Content starts
Terpenoid backbone biosynthesis in Saccharomyces cerevisiae S288C
Subsystem of Model Exported from COBRA Toolbox (hongzhonglu/yeast_GEM_multi_omics_analysis), a genome-scale metabolic model of Saccharomyces cerevisiae S288C. It holds 28 reactions and 10 genes.

1. cis-prenyltransferase step 01 (r_0281)
   farnesyl diphosphate + isopentenyl diphosphate => diphosphate + geranylgeranyl diphosphate  (cytoplasm)
   Genes: RER2 or SRT1

2. cis-prenyltransferase step 02 (r_0282)
   geranylgeranyl diphosphate + isopentenyl diphosphate => diphosphate + pentaprenyl diphosphate  (cytoplasm)
   Genes: RER2 or SRT1

3. cis-prenyltransferase step 03 (r_0283)
   isopentenyl diphosphate + pentaprenyl diphosphate => diphosphate + hexaprenyl diphosphate  (cytoplasm)
   Genes: RER2 or SRT1

4. cis-prenyltransferase step 04 (r_0284)
   hexaprenyl diphosphate + isopentenyl diphosphate => diphosphate + heptaprenyl diphosphate  (cytoplasm)
   Genes: RER2 or SRT1

5. cis-prenyltransferase step 05 (r_0285)
   heptaprenyl diphosphate + isopentenyl diphosphate => diphosphate + octaprenyl diphosphate  (cytoplasm)
   Genes: RER2 or SRT1

6. cis-prenyltransferase step 06 (r_0286)
   isopentenyl diphosphate + octaprenyl diphosphate => diphosphate + nonaprenyl diphosphate  (cytoplasm)
   Genes: RER2 or SRT1

7. cis-prenyltransferase step 07 (r_0287)
   isopentenyl diphosphate + nonaprenyl diphosphate => decaprenyl diphosphate + diphosphate  (cytoplasm)
   Genes: RER2 or SRT1

8. cis-prenyltransferase step 08 (r_0288)
   decaprenyl diphosphate + isopentenyl diphosphate => diphosphate + undecaprenyl diphosphate  (cytoplasm)
   Genes: RER2 or SRT1

9. cis-prenyltransferase step 09 (r_0289)
   isopentenyl diphosphate + undecaprenyl diphosphate => diphosphate + dodecaprenyl diphosphate  (cytoplasm)
   Genes: RER2 or SRT1

10. cis-prenyltransferase step 10 (r_0290)
   dodecaprenyl diphosphate + isopentenyl diphosphate => diphosphate + tridecaprenyl diphosphate  (cytoplasm)
   Genes: RER2 or SRT1

11. cis-prenyltransferase step 11 (r_0291)
   isopentenyl diphosphate + tridecaprenyl diphosphate => diphosphate + tetradecaprenyl diphosphate  (cytoplasm)
   Genes: RER2 or SRT1

12. cis-prenyltransferase step 12 (r_0292)
   isopentenyl diphosphate + tetradecaprenyl diphosphate => diphosphate + pentadecaprenyl diphosphate  (cytoplasm)
   Genes: RER2 or SRT1

13. cis-prenyltransferase step 13 (r_0293)
   isopentenyl diphosphate + pentadecaprenyl diphosphate => diphosphate + hexadecaprenyl diphosphate  (cytoplasm)
   Genes: RER2 or SRT1

14. cis-prenyltransferase step 14 (r_0294)
   hexadecaprenyl diphosphate + isopentenyl diphosphate <=> diphosphate + heptadecaprenyl diphosphate  (cytoplasm)
   Genes: RER2 or SRT1

15. cis-prenyltransferase step 15 (r_0295)
   heptadecaprenyl diphosphate + isopentenyl diphosphate <=> diphosphate + octadecaprenyl diphosphate  (cytoplasm)
   Genes: RER2 or SRT1

16. cis-prenyltransferase step 16 (r_0296)
   isopentenyl diphosphate + octadecaprenyl diphosphate => diphosphate + nonadecaprenyl diphosphate  (cytoplasm)
   Genes: RER2 or SRT1

17. cis-prenyltransferase step 17 (r_0297)
   isopentenyl diphosphate + nonadecaprenyl diphosphate => diphosphate + icosaprenyl diphosphate  (cytoplasm)
   Genes: RER2 or SRT1

18. cis-prenyltransferase step 18 (r_0298)
   icosaprenyl diphosphate + isopentenyl diphosphate => diphosphate + henicosaprenyl diphosphate  (cytoplasm)
   Genes: RER2 or SRT1

19. cis-prenyltransferase step 19 (r_0299)
   henicosaprenyl diphosphate + isopentenyl diphosphate => diphosphate + docosaprenyl diphosphate  (cytoplasm)
   Genes: RER2 or SRT1

20. hydroxymethylglutaryl CoA synthase (r_0559)
   acetoacetyl-CoA + acetyl-CoA + H2O => 3-hydroxy-3-methylglutaryl-CoA + CoA + H+  (cytoplasm)
   Genes: ERG13
   Note: alternative MetaNetX ID MNXR100660 (PR #220)

21. hydroxymethylglutaryl CoA reductase (r_0558)
   3-hydroxy-3-methylglutaryl-CoA + 2 H+ + 2 NADPH => (R)-mevalonate + CoA + 2 NADP(+)  (cytoplasm)
   Genes: HMG2 or HMG1
   Note: alternative MetaNetX ID MNXR100659 (PR #220)

22. mevalonate kinase (ctp) (r_0736)
   (R)-mevalonate + CTP => (R)-5-phosphomevalonic acid + CDP + H+  (cytoplasm)
   Genes: ERG12

23. phosphomevalonate kinase (r_0904)
   (R)-5-phosphomevalonic acid + ATP => (R)-5-diphosphomevalonic acid + ADP  (cytoplasm)
   Genes: ERG8

24. mevalonate pyrophoshate decarboxylase (r_0739)
   (R)-5-diphosphomevalonic acid + ATP => ADP + CO2 + isopentenyl diphosphate + phosphate  (cytoplasm)
   Genes: MVD1

25. dimethylallyltranstransferase (r_0355)
   isopentenyl diphosphate + prenyl diphosphate(3-) => diphosphate + geranyl diphosphate  (cytoplasm)
   Genes: ERG20

26. geranyltranstransferase (r_0462)
   geranyl diphosphate + isopentenyl diphosphate => farnesyl diphosphate + diphosphate  (cytoplasm)
   Genes: ERG20

27. isopentenyl-diphosphate D-isomerase (r_0667)
   isopentenyl diphosphate <=> prenyl diphosphate(3-)  (cytoplasm)
   Genes: IDI1

28. hydroxymethylglutaryl CoA synthase (r_0560)
   acetoacetyl-CoA + acetyl-CoA + H2O => 3-hydroxy-3-methylglutaryl-CoA + CoA + H+  (cytoplasm)
   Genes: ERG13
Content ends
• [Problem to solve]
Each entry in the listing is to be output exactly as given.

• [Solution to this exercise]
Terpenoid backbone biosynthesis in Saccharomyces cerevisiae S288C
Subsystem of Model Exported from COBRA Toolbox (hongzhonglu/yeast_GEM_multi_omics_analysis), a genome-scale metabolic model of Saccharomyces cerevisiae S288C. It holds 28 reactions and 10 genes.

1. cis-prenyltransferase step 01 (r_0281)
   farnesyl diphosphate + isopentenyl diphosphate => diphosphate + geranylgeranyl diphosphate  (cytoplasm)
   Genes: RER2 or SRT1

2. cis-prenyltransferase step 02 (r_0282)
   geranylgeranyl diphosphate + isopentenyl diphosphate => diphosphate + pentaprenyl diphosphate  (cytoplasm)
   Genes: RER2 or SRT1

3. cis-prenyltransferase step 03 (r_0283)
   isopentenyl diphosphate + pentaprenyl diphosphate => diphosphate + hexaprenyl diphosphate  (cytoplasm)
   Genes: RER2 or SRT1

4. cis-prenyltransferase step 04 (r_0284)
   hexaprenyl diphosphate + isopentenyl diphosphate => diphosphate + heptaprenyl diphosphate  (cytoplasm)
   Genes: RER2 or SRT1

5. cis-prenyltransferase step 05 (r_0285)
   heptaprenyl diphosphate + isopentenyl diphosphate => diphosphate + octaprenyl diphosphate  (cytoplasm)
   Genes: RER2 or SRT1

6. cis-prenyltransferase step 06 (r_0286)
   isopentenyl diphosphate + octaprenyl diphosphate => diphosphate + nonaprenyl diphosphate  (cytoplasm)
   Genes: RER2 or SRT1

7. cis-prenyltransferase step 07 (r_0287)
   isopentenyl diphosphate + nonaprenyl diphosphate => decaprenyl diphosphate + diphosphate  (cytoplasm)
   Genes: RER2 or SRT1

8. cis-prenyltransferase step 08 (r_0288)
   decaprenyl diphosphate + isopentenyl diphosphate => diphosphate + undecaprenyl diphosphate  (cytoplasm)
   Genes: RER2 or SRT1

9. cis-prenyltransferase step 09 (r_0289)
   isopentenyl diphosphate + undecaprenyl diphosphate => diphosphate + dodecaprenyl diphosphate  (cytoplasm)
   Genes: RER2 or SRT1

10. cis-prenyltransferase step 10 (r_0290)
   dodecaprenyl diphosphate + isopentenyl diphosphate => diphosphate + tridecaprenyl diphosphate  (cytoplasm)
   Genes: RER2 or SRT1

11. cis-prenyltransferase step 11 (r_0291)
   isopentenyl diphosphate + tridecaprenyl diphosphate => diphosphate + tetradecaprenyl diphosphate  (cytoplasm)
   Genes: RER2 or SRT1

12. cis-prenyltransferase step 12 (r_0292)
   isopentenyl diphosphate + tetradecaprenyl diphosphate => diphosphate + pentadecaprenyl diphosphate  (cytoplasm)
   Genes: RER2 or SRT1

13. cis-prenyltransferase step 13 (r_0293)
   isopentenyl diphosphate + pentadecaprenyl diphosphate => diphosphate + hexadecaprenyl diphosphate  (cytoplasm)
   Genes: RER2 or SRT1

14. cis-prenyltransferase step 14 (r_0294)
   hexadecaprenyl diphosphate + isopentenyl diphosphate <=> diphosphate + heptadecaprenyl diphosphate  (cytoplasm)
   Genes: RER2 or SRT1

15. cis-prenyltransferase step 15 (r_0295)
   heptadecaprenyl diphosphate + isopentenyl diphosphate <=> diphosphate + octadecaprenyl diphosphate  (cytoplasm)
   Genes: RER2 or SRT1

16. cis-prenyltransferase step 16 (r_0296)
   isopentenyl diphosphate + octadecaprenyl diphosphate => diphosphate + nonadecaprenyl diphosphate  (cytoplasm)
   Genes: RER2 or SRT1

17. cis-prenyltransferase step 17 (r_0297)
   isopentenyl diphosphate + nonadecaprenyl diphosphate => diphosphate + icosaprenyl diphosphate  (cytoplasm)
   Genes: RER2 or SRT1

18. cis-prenyltransferase step 18 (r_0298)
   icosaprenyl diphosphate + isopentenyl diphosphate => diphosphate + henicosaprenyl diphosphate  (cytoplasm)
   Genes: RER2 or SRT1

19. cis-prenyltransferase step 19 (r_0299)
   henicosaprenyl diphosphate + isopentenyl diphosphate => diphosphate + docosaprenyl diphosphate  (cytoplasm)
   Genes: RER2 or SRT1

20. hydroxymethylglutaryl CoA synthase (r_0559)
   acetoacetyl-CoA + acetyl-CoA + H2O => 3-hydroxy-3-methylglutaryl-CoA + CoA + H+  (cytoplasm)
   Genes: ERG13
   Note: alternative MetaNetX ID MNXR100660 (PR #220)

21. hydroxymethylglutaryl CoA reductase (r_0558)
   3-hydroxy-3-methylglutaryl-CoA + 2 H+ + 2 NADPH => (R)-mevalonate + CoA + 2 NADP(+)  (cytoplasm)
   Genes: HMG2 or HMG1
   Note: alternative MetaNetX ID MNXR100659 (PR #220)

22. mevalonate kinase (ctp) (r_0736)
   (R)-mevalonate + CTP => (R)-5-phosphomevalonic acid + CDP + H+  (cytoplasm)
   Genes: ERG12

23. phosphomevalonate kinase (r_0904)
   (R)-5-phosphomevalonic acid + ATP => (R)-5-diphosphomevalonic acid + ADP  (cytoplasm)
   Genes: ERG8

24. mevalonate pyrophoshate decarboxylase (r_0739)
   (R)-5-diphosphomevalonic acid + ATP => ADP + CO2 + isopentenyl diphosphate + phosphate  (cytoplasm)
   Genes: MVD1

25. dimethylallyltranstransferase (r_0355)
   isopentenyl diphosphate + prenyl diphosphate(3-) => diphosphate + geranyl diphosphate  (cytoplasm)
   Genes: ERG20

26. geranyltranstransferase (r_0462)
   geranyl diphosphate + isopentenyl diphosphate => farnesyl diphosphate + diphosphate  (cytoplasm)
   Genes: ERG20

27. isopentenyl-diphosphate D-isomerase (r_0667)
   isopentenyl diphosphate <=> prenyl diphosphate(3-)  (cytoplasm)
   Genes: IDI1

28. hydroxymethylglutaryl CoA synthase (r_0560)
   acetoacetyl-CoA + acetyl-CoA + H2O => 3-hydroxy-3-methylglutaryl-CoA + CoA + H+  (cytoplasm)
   Genes: ERG13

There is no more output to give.